One subsystem of 244292.6 (emmamglass/ProbioticsAndWomensHealth), a genome-scale metabolic model of Mycobacterium nebraskense: 7 reactions and 9 genes.
The model file names no subsystems; reactions are grouped by the subsystem or pathway that their identifiers have in BiGG, VMH, KEGG or MetaCyc.

1. Acetate Kinase (Ec:2.7.2.1), EC 2.7.2.15
   ATP + Acetate <=> ADP + Acetylphosphate  (cytosol)
   Genes: achr:C2U31_11105 or mia:OCU_46410

2. Acetyl-Coa:Phosphate Acetyltransferase, EC 2.3.1.8
   Phosphate + Acetyl-CoA <=> CoA + Acetylphosphate  (cytosol)
   Genes: mpa:MAP_3885

3. 3-Sulfino-L-alanine carboxy-lyase, EC 4.1.1.15, 4.1.1.29
   H+ + 3-Sulfinoalanine => Hypotaurine + CO2  (cytosol)
   Genes: mmal:CKJ54_20330

4. 3-Sulfo-L-Alanine Carboxy-Lyase (Taurine-Forming), EC 4.1.1.-, 4.1.1.15, 4.1.1.29
   L-Cysteate + H+ => CO2 + Taurine  (cytosol)
   Genes: mmal:CKJ54_20330

5. (5-L-Glutamyl)-Peptide:Taurine 5-Glutamyltransferase, EC 2.3.2.2
   Taurine + (5-L-Glutamyl)-peptide <=> 5-Glutamyl-taurine + Peptide  (cytosol)
   Genes: amd:AMED_0106 or mchi:AN480_03055

6. Taurine, 2-oxoglutarate:O2 oxidoreductase (sulfite-forming), EC 1.14.11.17
   O2 + 2-Oxoglutarate + Taurine => Aminoacetaldehyde + CO2 + Succinate + Sulfite  (cytosol)
   Genes: aci:ACIAD1592 or hyn:F9K07_00150

7. Taurine:ferricytochrome-c oxidoreductase (deaminating), EC 1.4.2.-
   H2O + 2 Cytochrome c3+ + Taurine <=> Sulfoacetaldehyde + NH3 + 2 H+ + 2 Cytochrome c2+  (cytosol)
   Genes: rde:RD1_0829

Subsystem: Taurine and hypotaurine metabolism
57. 4-Hydroxy-L-threonine kinase (4HTHRK), EC 2.7.1
   4-Hydroxy-L-threonine + ATP => ADP + H+ + O-Phospho-4-hydroxy-L-threonine  (cytosol)

58. S-adenosylmethione:2-demthylmenaquinole methyltransferase (menaquinone 8) (AMMQLT8), EC 2.1.1.163
   2-Demethylmenaquinol 8 + S-Adenosyl-L-methionine => S-Adenosyl-L-homocysteine + H+ + Menaquinol 8  (cytosol)
   Genes: WP_090752691.1 or WP_090757008.1

59. 4-amino-2-methyl-5-phosphomethylpyrimidine synthetase (AMPMS)
   5-amino-1-(5-phospho-D-ribosyl)imidazole + H2O => 4-Amino-2-methyl-5-phosphomethylpyrimidine + 2 Formate + 4 H+  (cytosol)
   Genes: WP_090757477.1

60. Phosphomethylpyrimidine kinase (PMPK), EC 2.7.4.7
   4-Amino-2-methyl-5-phosphomethylpyrimidine + ATP => 2-Methyl-4-amino-5-hydroxymethylpyrimidine diphosphate + ADP  (cytosol)
   Genes: WP_090754761.1 or WP_090755457.1

61. 4-amino-2-methyl-5-phosphomethylpyrimidine synthetase (AMPMS2)
   5-amino-1-(5-phospho-D-ribosyl)imidazole + H2O + Nicotinamide adenine dinucleotide => 4-Amino-2-methyl-5-phosphomethylpyrimidine + 2 Formate + 3 H+ + Nicotinamide adenine dinucleotide - reduced  (cytosol)
   Genes: WP_090757477.1

62. Biotin synthase (ala-L producing) (BTS2)
   L-Cysteine + Dethiobiotin => L-Alanine + Biotin + 2 H+  (cytosol)
   Genes: WP_090756802.1

63. Biotin synthase (BTS3r), EC 2.8.1.6
   Dethiobiotin + 2 Sulfur <=> Biotin + Hydrogen sulfide  (cytosol)

64. Biotin synthase (BTS4), EC 2.8.1.6
   S-Adenosyl-L-methionine + Dethiobiotin + Sulfur => Biotin + 5'-Deoxyadenosine + H+ + L-Methionine  (cytosol)
   Genes: WP_090756802.1

65. Cyclic pyranopterin monophosphate synthase (CPMPS), EC 4.1.99.18
   GTP + H2O => Cyclic pyranopterin monophosphate + Diphosphate  (cytosol)
   Genes: WP_090755709.1 and WP_090755920.1

66. Molybdopterin synthase (MPTS)
   Cyclic pyranopterin monophosphate + Cu2+ + 2 MoaD Protein with thiocarboxylate => 5 H+ + 2 MoaD Protein with carboxylate + Molybdopterin  (cytosol)
   Genes: WP_090751690.1 and WP_090751692.1

67. Molybdopterin synthase sulfurylase (MPTSS)
   ATP + H+ + MoaD Protein with carboxylate => MoaD Protein with bound AMP + Diphosphate  (cytosol)

68. MoaD sulfuration (nadh, assumed) (MOADSUx)
   IscS with bound sulfur + MoaD Protein with bound AMP + Nicotinamide adenine dinucleotide - reduced => AMP + IscS sulfur acceptor protein + MoaD Protein with thiocarboxylate + Nicotinamide adenine dinucleotide  (cytosol)

69. ISC Cysteine desulfuration (ICYSDS)
   L-Cysteine + IscS sulfur acceptor protein => L-Alanine + IscS with bound sulfur  (cytosol)
   Genes: WP_090752618.1

70. Molybdopterin adenylyltransferase (MPTAT), EC 2.7.7.75
   ATP + H+ + Molybdopterin => Adenylated molybdopterin + Diphosphate  (cytosol)
   Genes: WP_090751426.1

71. Bis-molybdenum cofactor synthase (BMOCOS)
   Molybdenum cofactor + Adenylated molybdopterin => AMP + Bis-molybdenum cofactor + Cu2+  (cytosol)
   Genes: WP_090755917.1

72. Bis-molybdopterin guanine dinucleotide synthase (single GDP) (BMOGDS1)
   Bis-molybdenum cofactor + GTP + H+ => Bis-molybdopterin mono-guanine dinucleotide + Diphosphate  (cytosol)
   Genes: WP_090753779.1

73. Bis-molybdopterin guanine dinucleotide synthase (BMOGDS2)
   Bis-molybdopterin mono-guanine dinucleotide + GTP + H+ => Bis-molybdopterin guanine dinucleotide + Diphosphate  (cytosol)
   Genes: WP_090753779.1

74. Molybdenum cofactor synthase (MOCOS)
   2 H+ + Molybdate + Adenylated molybdopterin => AMP + Cu2+ + H2O + Molybdenum cofactor  (cytosol)
   Genes: WP_090755917.1

75. 3,4-Dihydroxy-2-butanone-4-phosphate synthase (DB4PS), EC 4.1.99.12
   D-Ribulose 5-phosphate => 3,4-dihydroxy-2-butanone 4-phosphate + Formate + H+  (cytosol)
   Genes: WP_090751791.1 or WP_090754347.1

76. Riboflavin synthase (RBFSa), EC 2.5.1.78
   4-(1-D-Ribitylamino)-5-aminouracil + 3,4-dihydroxy-2-butanone 4-phosphate => 6,7-Dimethyl-8-(1-D-ribityl)lumazine + 2 H2O + Phosphate  (cytosol)
   Genes: WP_090754345.1 or (WP_090754345.1 and WP_090754349.1)

77. Riboflavin synthase (RBFSb), EC 2.5.1.9
   2 6,7-Dimethyl-8-(1-D-ribityl)lumazine => 4-(1-D-Ribitylamino)-5-aminouracil + Riboflavin  (cytosol)
   Genes: WP_090754345.1 or WP_090754349.1 or (WP_090754345.1 and WP_090754349.1)

78. Riboflavin kinase (RBFK), EC 2.7.1.26
   ATP + Riboflavin => ADP + FMN + H+  (cytosol)
   Genes: WP_090754837.1

79. FMN adenylyltransferase (FMNAT), EC 2.7.7.2
   ATP + FMN + H+ => Flavin adenine dinucleotide oxidized + Diphosphate  (cytosol)
   Genes: WP_090754837.1

80. FMN reductase (FMNRx), EC 1.5.1.42
   FMN + H+ + Nicotinamide adenine dinucleotide - reduced => Reduced FMN + Nicotinamide adenine dinucleotide  (cytosol)
   Genes: WP_090753335.1 or WP_090757206.1 or WP_090757288.1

Problem to solve
In the entries above, one line contains "The model file" and another contains "Genes: achr:C2U31_11105 or mia:OCU_46410". Reproduce exactly those two lines and the lines between them, nothing else.

Reply
The model file names no subsystems; reactions are grouped by the subsystem or pathway that their identifiers have in BiGG, VMH, KEGG or MetaCyc.

1. Acetate Kinase (Ec:2.7.2.1), EC 2.7.2.15
   ATP + Acetate <=> ADP + Acetylphosphate  (cytosol)
   Genes: achr:C2U31_11105 or mia:OCU_46410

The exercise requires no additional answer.